__WHAT YOU ARE ASKED TO DO__:
Both the line with "- biomass [cytosol]" and the line with "- TAG-chylomicron pool [cytosol] <->" in the records below must appear in the output, along with every line between them, exactly and with nothing added.

[[ EXTRACTED RECORDS open ]]

Pyrimidine ribonucleotide biosynthesis, UMP => UDP/UTP,CDP/CTP (module M00052, complete in this genome):
Step 1: UMP <=> UDP. ATP + UMP <=> ADP + UDP (R00158, EC 2.7.4.22). Catalysed by uridylate kinase: pyrH (K3U94_14805).
Step 2: UDP <=> UTP. ATP + UDP <=> ADP + UTP (R00156, EC 2.7.4.6). Catalysed by nucleoside-diphosphate kinase: ndk (K3U94_08020).
Step 3: UTP => CTP. ATP + UTP + Ammonia <=> ADP + Orthophosphate + CTP (R00571, EC 6.3.4.2). Catalysed by CTP synthase: K3U94_10505. Alternatively: ATP + UTP + L-Glutamine + H2O <=> ADP + Orthophosphate + CTP + L-Glutamate (R00573, EC 6.3.4.2). Catalysed by CTP synthase: K3U94_10505.
Step 4: CTP <=> CDP. ATP + CDP <=> ADP + CTP (R00570, EC 2.7.4.6). Catalysed by nucleoside-diphosphate kinase: ndk.

NAD biosynthesis, aspartate => quinolinate => NAD (module M00115, complete in this genome):
Step 1: L-Aspartate => Iminoaspartate. L-Aspartate + Oxygen <=> Iminoaspartate + Hydrogen peroxide (R00481, EC 1.4.3.16). Catalysed by L-aspartate oxidase: K3U94_12145.
Step 2: Iminoaspartate => Quinolinate. Quinolinate + 2 H2O + Orthophosphate <=> Iminoaspartate + Glycerone phosphate (R04292, EC 2.5.1.72). Catalysed by quinolinate synthase: nadA (K3U94_12150).
Step 3: Quinolinate => Nicotinate D-ribonucleotide. Nicotinate D-ribonucleotide + Diphosphate + CO2 <=> Quinolinate + 5-Phospho-alpha-D-ribose 1-diphosphate (R03348, EC 2.4.2.19). Catalysed by nicotinate-nucleotide pyrophosphorylase (carboxylating): nadC (K3U94_12140).
Step 4: Nicotinate D-ribonucleotide => Deamino-NAD+. ATP + Nicotinate D-ribonucleotide <=> Diphosphate + Deamino-NAD+ (R03005, EC 2.7.7.18). Catalysed by nicotinate-nucleotide adenylyltransferase: nadD (K3U94_08140).
Step 5: Deamino-NAD+ => NAD+. ATP + Deamino-NAD+ + L-Glutamine + H2O <=> AMP + Diphosphate + NAD+ + L-Glutamate (R00257, EC 6.3.5.1). Catalysed by NAD+ synthase (glutamine-hydrolysing): K3U94_08085.

Pantothenate biosynthesis, valine/L-aspartate => pantothenate (module M00119, complete in this genome):
Step 1: L-Valine <=> 3-Methyl-2-oxobutanoic acid. L-Valine + 2-Oxoglutarate <=> 3-Methyl-2-oxobutanoic acid + L-Glutamate (R01214, EC 2.6.1.42). Catalysed by branched-chain amino acid aminotransferase: K3U94_09395.
Step 2: 3-Methyl-2-oxobutanoic acid => 2-Dehydropantoate. 5,10-Methylenetetrahydrofolate + 3-Methyl-2-oxobutanoic acid + H2O <=> Tetrahydrofolate + 2-Dehydropantoate (R01226, EC 2.1.2.11). Catalysed by 3-methyl-2-oxobutanoate hydroxymethyltransferase: panB (K3U94_09300).
Step 3: 2-Dehydropantoate => (R)-Pantoate. (R)-Pantoate + NADP+ <=> 2-Dehydropantoate + NADPH + H+ (R02472, EC 1.1.1.169). Catalysed by 2-dehydropantoate 2-reductase: K3U94_07715.
Step 4: New starting compound: L-Aspartate => beta-Alanine. L-Aspartate <=> beta-Alanine + CO2 (R00489, EC 4.1.1.11). Catalysed by aspartate 1-decarboxylase: K3U94_21215.
Step 5: (R)-Pantoate + beta-Alanine => Pantothenate. ATP + (R)-Pantoate + beta-Alanine <=> AMP + Diphosphate + Pantothenate (R02473, EC 6.3.2.1). Catalysed by pantoate--beta-alanine ligase: panC (K3U94_21220).

Coenzyme A biosynthesis, pantothenate => CoA (module M00120, complete in this genome):
Step 1: Pantothenate => D-4'-Phosphopantothenate. ATP + Pantothenate <=> ADP + D-4'-Phosphopantothenate (R03018, EC 2.7.1.33). Catalysed by type I pantothenate kinase: coaA (K3U94_05820); type III pantothenate kinase: K3U94_21210.
Step 2: D-4'-Phosphopantothenate => (R)-4'-Phosphopantothenoyl-L-cysteine. CTP + D-4'-Phosphopantothenate + L-Cysteine <=> CMP + Diphosphate + (R)-4'-Phosphopantothenoyl-L-cysteine (R04231, EC 6.3.2.5). Catalysed by phosphopantothenoylcysteine decarboxylase / phosphopantothenate---cysteine ligase: coaBC (K3U94_13060).
Step 3: (R)-4'-Phosphopantothenoyl-L-cysteine => Pantetheine 4'-phosphate. (R)-4'-Phosphopantothenoyl-L-cysteine <=> Pantetheine 4'-phosphate + CO2 (R03269, EC 4.1.1.36). Catalysed by phosphopantothenoylcysteine decarboxylase / phosphopantothenate---cysteine ligase: coaBC.
Step 4: Pantetheine 4'-phosphate => Dephospho-CoA. ATP + Pantetheine 4'-phosphate <=> Diphosphate + Dephospho-CoA (R03035, EC 2.7.7.3). Catalysed by pantetheine-phosphate adenylyltransferase: coaD (K3U94_15250).
Step 5: Dephospho-CoA => CoA. ATP + Dephospho-CoA <=> ADP + CoA (R00130, EC 2.7.1.24). Catalysed by dephospho-CoA kinase: coaE (K3U94_10195).

Biotin biosynthesis, pimeloyl-ACP/CoA => biotin (module M00123, complete in this genome):
Step 1: Pimeloyl-[acyl-carrier protein] => 8-Amino-7-oxononanoate. Pimeloyl-[acyl-carrier protein] + L-Alanine <=> 8-Amino-7-oxononanoate + Acyl-carrier protein + CO2 (R10124, EC 2.3.1.47). Catalysed by 8-amino-7-oxononanoate synthase: K3U94_12205.
Step 2: New starting compound: Pimeloyl-CoA => 8-Amino-7-oxononanoate. Pimeloyl-CoA + L-Alanine <=> 8-Amino-7-oxononanoate + CoA + CO2 (R03210, EC 2.3.1.47). Catalysed by 8-amino-7-oxononanoate synthase: K3U94_12205.
Step 3: 8-Amino-7-oxononanoate => 7,8-Diaminononanoate. S-Adenosyl-L-methionine + 8-Amino-7-oxononanoate <=> S-Adenosyl-4-methylthio-2-oxobutanoate + 7,8-Diaminononanoate (R03231, EC 2.6.1.62). Catalysed by adenosylmethionine---8-amino-7-oxononanoate aminotransferase: K3U94_12210.
Step 4: 7,8-Diaminononanoate => Dethiobiotin. ATP + 7,8-Diaminononanoate + CO2 <=> ADP + Orthophosphate + Dethiobiotin (R03182, EC 6.3.3.3). Catalysed by dethiobiotin synthetase: bioD (K3U94_12200).
Step 5: Dethiobiotin => Biotin. Dethiobiotin + Sulfur donor + 2 S-Adenosyl-L-methionine + 2 e- + 2 H+ <=> Biotin + 2 L-Methionine + 2 5'-Deoxyadenosine (R01078, EC 2.8.1.6). Catalysed by biotin synthase: bioB (K3U94_12185).

Adenine ribonucleotide biosynthesis, IMP => ADP,ATP (module M00049, complete in this genome):
Step 1: IMP => N6-(1,2-Dicarboxyethyl)-AMP. GTP + IMP + L-Aspartate <=> GDP + Orthophosphate + N6-(1,2-Dicarboxyethyl)-AMP (R01135, EC 6.3.4.4). Catalysed by adenylosuccinate synthase: K3U94_02110.
Step 2: N6-(1,2-Dicarboxyethyl)-AMP => AMP. N6-(1,2-Dicarboxyethyl)-AMP <=> Fumarate + AMP (R01083, EC 4.3.2.2). Catalysed by adenylosuccinate lyase: purB (K3U94_20250).
Step 3: AMP => ADP. ATP + AMP <=> 2 ADP (R00127, EC 2.7.4.3). Catalysed by adenylate kinase: K3U94_18805.
Step 4: ADP => ATP. ATP + NDP <=> ADP + Nucleoside triphosphate (R00331, EC 2.7.4.6). Catalysed by nucleoside-diphosphate kinase: ndk.

Lipoic acid biosynthesis, plants and bacteria, octanoyl-ACP => dihydrolipoyl-E2/H (module M00881, complete in this genome):
Step 1: Octanoyl-[acp] => [Lipoyl-carrier protein E2]-N6-octanoyl-L-lysine. Octanoyl-[acp] + Lipoyl-carrier protein E2 <=> [Lipoyl-carrier protein E2]-N6-octanoyl-L-lysine + Acyl-carrier protein (R12427, EC 2.3.1.181). Catalysed by lipoyl(octanoyl) transferase: lipB (K3U94_09360).
Step 2: [Lipoyl-carrier protein E2]-N6-octanoyl-L-lysine => Enzyme N6-(dihydrolipoyl)lysine. [Lipoyl-carrier protein E2]-N6-octanoyl-L-lysine + [Fe-S] cluster scaffold protein carrying a [4Fe-4S]2+ cluster + 2 S-Adenosyl-L-methionine + 2 Reduced [2Fe-2S] ferredoxin + 8 H+ <=> Enzyme N6-(dihydrolipoyl)lysine + [Fe-S] cluster scaffold protein + 2 Hydrogen sulfide + 4 Fe2+ + 2 L-Methionine + 2 5'-Deoxyadenosine + 2 Oxidized [2Fe-2S] ferredoxin (R12423, EC 2.8.1.8). Catalysed by lipoyl synthase: K3U94_09355.
Step 3: From the substrate of step 1: Octanoyl-[acp] => [Glycine cleavage system H]-N6-octanoyl-L-lysine. Octanoyl-[acp] + Glycine cleavage system H <=> [Glycine cleavage system H]-N6-octanoyl-L-lysine + Acyl-carrier protein (R12428, EC 2.3.1.181). Catalysed by lipoyl(octanoyl) transferase: lipB.
Step 4: [Glycine cleavage system H]-N6-octanoyl-L-lysine => Dihydrolipoylprotein. [Glycine cleavage system H]-N6-octanoyl-L-lysine + [Fe-S] cluster scaffold protein carrying a [4Fe-4S]2+ cluster + 2 S-Adenosyl-L-methionine + 2 Reduced [2Fe-2S] ferredoxin + 8 H+ <=> Dihydrolipoylprotein + [Fe-S] cluster scaffold protein + 2 Hydrogen sulfide + 4 Fe2+ + 2 L-Methionine + 2 5'-Deoxyadenosine + 2 Oxidized [2Fe-2S] ferredoxin (R12424, EC 2.8.1.8). Catalysed by lipoyl synthase: K3U94_09355.
- ATP [cytosol] + H2O [cytosol] + Deoxycholic acid-3glucuronide, CDA-3G [cytosol] -> ADP [cytosol] + H+ [cytosol] + Pi [cytosol] + Deoxycholic acid-3glucuronide, CDA-3G [extracellular]. Glucuronidated bile acid excretion (DCA-3G), encoded by ABCC2 or ABCB11 or ABCC3 or ABCG2. PMID 10529008, 25210150. Closed in the default model.
- Deoxycholic acid-3glucuronide, CDA-3G [cytosol] -> Deoxycholic acid-3glucuronide, CDA-3G [endoplasmic reticulum]. Glucuronidated Compound Transport (DCA-3G), no gene assigned. Closed in the default model.
- ATP [cytosol] + H2O [cytosol] + Hyocholic acid-24glucuronide, HCA-24G [cytosol] -> ADP [cytosol] + H+ [cytosol] + Pi [cytosol] + Hyocholic acid-24glucuronide, HCA-24G [extracellular]. Glucuronidated bile acid excretion (HCA-24G), encoded by ABCC2 or ABCB11 or ABCC3 or ABCG2. PMID 10529008, 25210150. Closed in the default model.
- Hyocholic acid-24glucuronide, HCA-24G [cytosol] -> Hyocholic acid-24glucuronide, HCA-24G [endoplasmic reticulum]. Glucuronidated Compound Transport (HCA-24G), no gene assigned. Closed in the default model.
- ATP [cytosol] + H2O [cytosol] + Hyocholic acid-6glucuronide, HCA-6G [cytosol] -> ADP [cytosol] + H+ [cytosol] + Pi [cytosol] + Hyocholic acid-6glucuronide, HCA-6G [extracellular]. Glucuronidated bile acid excretion (HCA-6G), encoded by ABCC2 or ABCB11 or ABCC3 or ABCG2. PMID 10529008, 25210150. Closed in the default model.
- Hyocholic acid-6glucuronide, HCA-6G [cytosol] -> Hyocholic acid-6glucuronide, HCA-6G [endoplasmic reticulum]. Glucuronidated Compound Transport (HCA-6G), no gene assigned. Closed in the default model.
- ATP [cytosol] + H2O [cytosol] + Hyodeoxycholic acid-24glucuronide, HDCA-24G [cytosol] -> ADP [cytosol] + H+ [cytosol] + Pi [cytosol] + Hyodeoxycholic acid-24glucuronide, HDCA-24G [extracellular]. Glucuronidated bile acid excretion (HDCA-24G), encoded by ABCC2 or ABCB11 or ABCC3 or ABCG2. PMID 10529008, 25210150. Closed in the default model.
- Hyodeoxycholic acid-24glucuronide, HDCA-24G [cytosol] -> Hyodeoxycholic acid-24glucuronide, HDCA-24G [endoplasmic reticulum]. Glucuronidated Compound Transport (HDCA-24G), no gene assigned. Closed in the default model.
- ATP [cytosol] + H2O [cytosol] + Hyodeoxycholic acid-6glucuronide, HDCA-6G [cytosol] -> ADP [cytosol] + H+ [cytosol] + Pi [cytosol] + Hyodeoxycholic acid-6glucuronide, HDCA-6G [extracellular]. Glucuronidated bile acid excretion (HDCA-6G), encoded by ABCC2 or ABCB11 or ABCC3 or ABCG2. PMID 10529008, 25210150. Closed in the default model.
- Hyodeoxycholic acid-6glucuronide, HDCA-6G [cytosol] -> Hyodeoxycholic acid-6glucuronide, HDCA-6G [endoplasmic reticulum]. Glucuronidated Compound Transport (HDCA-6G), no gene assigned. Closed in the default model.
- ATP [cytosol] + H2O [cytosol] + Lithocholic acid-24glucuronide, CDCA-24G [cytosol] -> ADP [cytosol] + H+ [cytosol] + Pi [cytosol] + Lithocholic acid-24glucuronide, CDCA-24G [extracellular]. Glucuronidated bile acid excretion (LCA-24G), encoded by ABCC2 or ABCB11 or ABCC3 or ABCG2. PMID 10529008, 25210150. Closed in the default model.
- Lithocholic acid-24glucuronide, CDCA-24G [cytosol] -> Lithocholic acid-24glucuronide, CDCA-24G [endoplasmic reticulum]. Glucuronidated Compound Transport (LCA-24G), no gene assigned. Closed in the default model.
- ATP [cytosol] + H2O [cytosol] + Lithocholic acid-3glucuronide, CDCA-3G [cytosol] -> ADP [cytosol] + H+ [cytosol] + Pi [cytosol] + Lithocholic acid-3glucuronide, CDCA-3G [extracellular]. Glucuronidated bile acid excretion (LCA-3G), encoded by ABCC2 or ABCB11 or ABCC3 or ABCG2. PMID 10529008, 25210150. Closed in the default model.
- Lithocholic acid-3glucuronide, CDCA-3G [cytosol] -> Lithocholic acid-3glucuronide, CDCA-3G [endoplasmic reticulum]. Glucuronidated Compound Transport (LCA-3G), no gene assigned. Closed in the default model.
- hyodeoxycholate [cytosol] -> hyodeoxycholate [endoplasmic reticulum]. Bile salt transport (hyodeoxycholic acid), no gene assigned. PMID 15975683. Closed in the default model.
- 1-alpha,25-dihydroxyvitamin D2 [mitochondria] -> 1-alpha,25-dihydroxyvitamin D2 [cytosol]. 1A25HVITD2tm, no gene assigned. Closed in the default model.
- 1-alpha,25-dihydroxyvitamin D2 [cytosol] -> 1-alpha,25-dihydroxyvitamin D2 [extracellular]. 1A25HVITD2t, no gene assigned. Closed in the default model.
- H+ [inner mitochondria] -> H+ [mitochondria]. Htmi, encoded by SLC25A14 or UCP1 or SLC25A27 or UCP3 or UCP2. Closed in the default model.
- biomass [cytosol] -> biomass [extracellular]. MAR10023, no gene assigned.
- acyl-CoA pool [cytosol] <-> acyl-CoA pool [peroxisome]. acyl-CoA pool transport (Cytosol to Peroxisome), no gene assigned.
- TAG-chylomicron pool [cytosol] -> TAG-chylomicron pool [extracellular]. TAG-chylomicron pool transport (Cytosol to Extracellular), no gene assigned.
- TAG-chylomicron pool [cytosol] <-> TAG-chylomicron pool [lysosome]. TAG-chylomicron pool transport (Cytosol to Lysosome), no gene assigned.
- 1,2-diacylglycerol-LD-PC pool [cytosol] <-> 1,2-diacylglycerol-LD-PC pool [Golgi apparatus]. 1,2-diacylglycerol-LD-PC pool transport(Cytosol to Golgi apparatus), no gene assigned.
- 1,2-diacylglycerol-LD-PC pool [cytosol] -> 1,2-diacylglycerol-LD-PC pool [nucleus]. 1,2-diacylglycerol-LD-PC pool transport(Cytosol to Nucleus), no gene assigned. Closed in the default model.
- 1,2-diacylglycerol-LD-PC pool [cytosol] -> 1,2-diacylglycerol-LD-PC pool [extracellular]. 1,2-diacylglycerol-LD-PC pool transport(Cytosol to Extracellular), no gene assigned.
- 1,2-diacylglycerol-LD-PI pool [cytosol] -> 1,2-diacylglycerol-LD-PI pool [nucleus]. 1,2-diacylglycerol-LD-PI pool transport(Cytosol to Extracellular), no gene assigned. Closed in the default model.
- CDP-diacylglycerol-CL pool [cytosol] <-> CDP-diacylglycerol-CL pool [mitochondria]. CDP-diacylglycerol-CL pool transport(Cytosol to Mitochondria), no gene assigned.
- fatty acid-chylomicron pool [cytosol] -> fatty acid-chylomicron pool [extracellular]. fatty acid-chylomicron pool transport(Cytosol to Extracellular), no gene assigned. Closed in the default model.
- fatty acid-VLDL pool [cytosol] -> fatty acid-VLDL pool [extracellular]. fatty acid-VLDL pool transport(Cytosol to Extracellular), no gene assigned. Closed in the default model.
- phosphatidate-LD-PI pool [cytosol] -> phosphatidate-LD-PI pool [mitochondria]. phosphatidate-LD-PI pool transport(Cytosol to Mitochondria), no gene assigned. Closed in the default model.
Arginine biosynthesis in Yarrowia lipolytica
Subsystem of iYali_411 (rhto-GEM), a genome-scale metabolic model of Yarrowia lipolytica. It holds 22 reactions and 15 genes.

1. acetylglutamate kinase (y000115), EC 1.2.1.38, 2.7.2.8
   ATP + N-acetyl-L-glutamate → ADP + N-acetyl-L-gamma-glutamyl phosphate  (mitochondrion)
   Genes: YALI0B17666g
   KEGG R02649
   Note: Reaction included due to orthology and bidirectional BLAST with S. cerevisiae gene, added by getModelFromHomology

2. N-acetyl-g-glutamyl-phosphate reductase (y000759), EC 1.2.1.38, 2.7.2.8
   H+ + N-acetyl-L-gamma-glutamyl phosphate + NADPH → 2-acetamido-5-oxopentanoate + NADP(+) + phosphate  (mitochondrion)
   Genes: YALI0B17666g
   KEGG R03443
   Note: Reaction included due to orthology and bidirectional BLAST with S. cerevisiae gene, added by getModelFromHomology

3. acteylornithine transaminase (y000118), EC 2.6.1.11
   2-acetamido-5-oxopentanoate + L-glutamate → 2-oxoglutarate + N(2)-acetyl-L-ornithine  (mitochondrion)
   Genes: YALI0D22847g
   KEGG R02283
   Note: Reaction included due to orthology and bidirectional BLAST with S. cerevisiae gene, added by getModelFromHomology

4. L-alanine transaminase (y000674), EC 2.6.1.2
   2-oxoglutarate + L-alanine ⇌ L-glutamate + pyruvate  (mitochondrion)
   Genes: YALI0D06325g
   KEGG R00258
   Note: Reaction included due to orthology and bidirectional BLAST with S. cerevisiae gene, added by getModelFromHomology

5. aspartate transaminase (y000217), EC 2.6.1.1
   L-glutamate + oxaloacetate → 2-oxoglutarate + L-aspartate  (mitochondrion)
   Genes: YALI0B02178g or YALI0F29337g
   Evidence: PMID 1482685
   KEGG R00355
   Note: Reaction included due to orthology with S. cerevisiae gene

6. L-erythro-4-hydroxyglutamate:2-oxoglutarate aminotransferase (y000682), EC 2.6.1.1
   2-oxoglutarate + erythro-4-hydroxy-L-glutamic acid → L-glutamate + 4-hydroxy-2-oxoglutarate  (mitochondrion)
   Genes: YALI0B02178g or YALI0F29337g
   Note: Reaction included due to orthology with S. cerevisiae gene

7. N-acteylglutamate synthase (y000761), EC 2.3.1.1, 2.3.1.35
   acetyl-CoA + L-glutamate → CoA + H+ + N-acetyl-L-glutamate  (mitochondrion)
   Genes: YALI0E13057g
   KEGG R00259
   Note: Reaction included due to bidirectional BLAST with S. cerevisiae gene, added by getModelFromHomology

8. ornithine transacetylase (y000818), EC 2.3.1.1, 2.3.1.35
   L-glutamate + N(2)-acetyl-L-ornithine → N-acetyl-L-glutamate + ornithine  (mitochondrion)
   Genes: YALI0E13057g
   Note: Reaction included due to bidirectional BLAST with S. cerevisiae gene, added by getModelFromHomology

9. allophanate hydrolase (y000191), EC 3.5.1.54, 6.3.4.6
   3 H+ + H2O + urea-1-carboxylic acid → 2 ammonium + 2 CO2  (cytoplasm)
   Genes: YALI0B14619g or YALI0E07271g or YALI0E35156g

10. arginase (y000206), EC 3.5.3.1
   H2O + L-arginine → ornithine + urea  (cytoplasm)
   Genes: YALI0E07535g
   Note: Reaction included due to orthology and bidirectional BLAST with S. cerevisiae gene, added by getModelFromHomology

11. ornithine carbamoyltransferase (y000816), EC 2.1.3.3
   carbamoyl phosphate + ornithine → H+ + L-citrulline + phosphate  (cytoplasm)
   Genes: YALI0D14894g
   Note: Reaction included due to orthology and bidirectional BLAST with S. cerevisiae gene, added by getModelFromHomology

12. argininosuccinate synthase (y000208), EC 6.3.4.5
   ATP + L-aspartate + L-citrulline ⇌ (N(omega)-L-arginino)succinic acid + AMP + diphosphate + H+  (cytoplasm)
   Evidence: PMID 35347
   KEGG R01954
   Note: Identified by MENECO to produce biomass components

13. argininosuccinate lyase (y000207), EC 4.3.2.1
   (N(omega)-L-arginino)succinic acid ⇌ fumarate + L-arginine  (cytoplasm)
   Genes: YALI0D26367g
   KEGG R01086
   Note: Reaction included due to orthology and bidirectional BLAST with S. cerevisiae gene, added by getModelFromHomology

14. urea carboxylase (y001075), EC 3.5.1.54, 6.3.4.6
   ATP + bicarbonate + urea → ADP + H+ + phosphate + urea-1-carboxylic acid  (cytoplasm)
   Genes: YALI0B14619g or YALI0E07271g or YALI0E35156g
   KEGG R00774

15. aspartate transaminase (y000216), EC 2.6.1.1
   2-oxoglutarate + L-aspartate ⇌ L-glutamate + oxaloacetate  (cytoplasm)
   Genes: YALI0B02178g or YALI0F29337g
   Evidence: PMID 1859361
   KEGG R00355
   Note: Reaction included due to bidirectional BLAST with S. cerevisiae gene, added by getModelFromHomology

16. glutamate dehydrogenase (NAD) (y000470), EC 1.4.1.2
   H2O + L-glutamate + NAD → 2-oxoglutarate + ammonium + H+ + NADH  (cytoplasm)
   Genes: YALI0E09603g
   Evidence: PMID 14554197
   Note: Reaction included due to orthology and bidirectional BLAST with S. cerevisiae gene, added by getModelFromHomology

17. glutamate dehydrogenase (NADP) (y000471), EC 1.4.1.4
   2-oxoglutarate + ammonium + H+ + NADPH → H2O + L-glutamate + NADP(+)  (cytoplasm)
   Genes: YALI0F17820g
   Note: Reaction included due to orthology and bidirectional BLAST with S. cerevisiae gene, added by getModelFromHomology

18. glutamine synthetase (y000476), EC 6.3.1.2
   ammonium + ATP + L-glutamate → ADP + H+ + L-glutamine + phosphate  (cytoplasm)
   Genes: YALI0F00506g
   Evidence: PMID 9611819
   Note: Reaction included due to bidirectional BLAST with S. cerevisiae gene, added by getModelFromHomology

19. L-erythro-4-hydroxyglutamate:2-oxoglutarate aminotransferase (y000681), EC 2.6.1.1
   2-oxoglutarate + erythro-4-hydroxy-L-glutamic acid → L-glutamate + 4-hydroxy-2-oxoglutarate  (cytoplasm)
   Genes: YALI0B02178g or YALI0F29337g
   Note: Reaction included due to bidirectional BLAST with S. cerevisiae gene, added by getModelFromHomology

20. aspartate transaminase (y000218), EC 2.6.1.1
   2-oxoglutarate + L-aspartate ⇌ L-glutamate + oxaloacetate  (peroxisome)
   Genes: YALI0B02178g or YALI0F29337g
   Evidence: PMID 9288922
   KEGG R00355
   Note: Reaction included due to bidirectional BLAST with S. cerevisiae gene, added by getModelFromHomology

21. tyrosine transaminase (y001065), EC 2.6.1.1
   3-(4-hydroxyphenyl)pyruvate + L-glutamate → 2-oxoglutarate + L-tyrosine  (peroxisome)
   Genes: YALI0B02178g or YALI0F29337g
   KEGG R00734
   Note: Reaction included due to bidirectional BLAST with S. cerevisiae gene, added by getModelFromHomology

22. L-erythro-4-hydroxyglutamate:2-oxoglutarate aminotransferase (y000683), EC 2.6.1.1
   2-oxoglutarate + erythro-4-hydroxy-L-glutamic acid → 4-hydroxy-2-oxoglutarate + L-glutamate  (peroxisome)
   Genes: YALI0B02178g or YALI0F29337g
   Note: Reaction included due to bidirectional BLAST with S. cerevisiae gene, added by getModelFromHomology

Genes: YALI0B17666g, YALI0D22847g, YALI0B14619g, YALI0E07271g, YALI0E35156g, YALI0E07535g, YALI0D26367g, YALI0B02178g, YALI0F29337g, YALI0E09603g, YALI0F17820g, YALI0F00506g, YALI0D06325g, YALI0E13057g, YALI0D14894g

[[ EXTRACTED RECORDS closed ]]

__ANSWER SPACE__:
- biomass [cytosol] -> biomass [extracellular]. MAR10023, no gene assigned.
- acyl-CoA pool [cytosol] <-> acyl-CoA pool [peroxisome]. acyl-CoA pool transport (Cytosol to Peroxisome), no gene assigned.
- TAG-chylomicron pool [cytosol] -> TAG-chylomicron pool [extracellular]. TAG-chylomicron pool transport (Cytosol to Extracellular), no gene assigned.
- TAG-chylomicron pool [cytosol] <-> TAG-chylomicron pool [lysosome]. TAG-chylomicron pool transport (Cytosol to Lysosome), no gene assigned.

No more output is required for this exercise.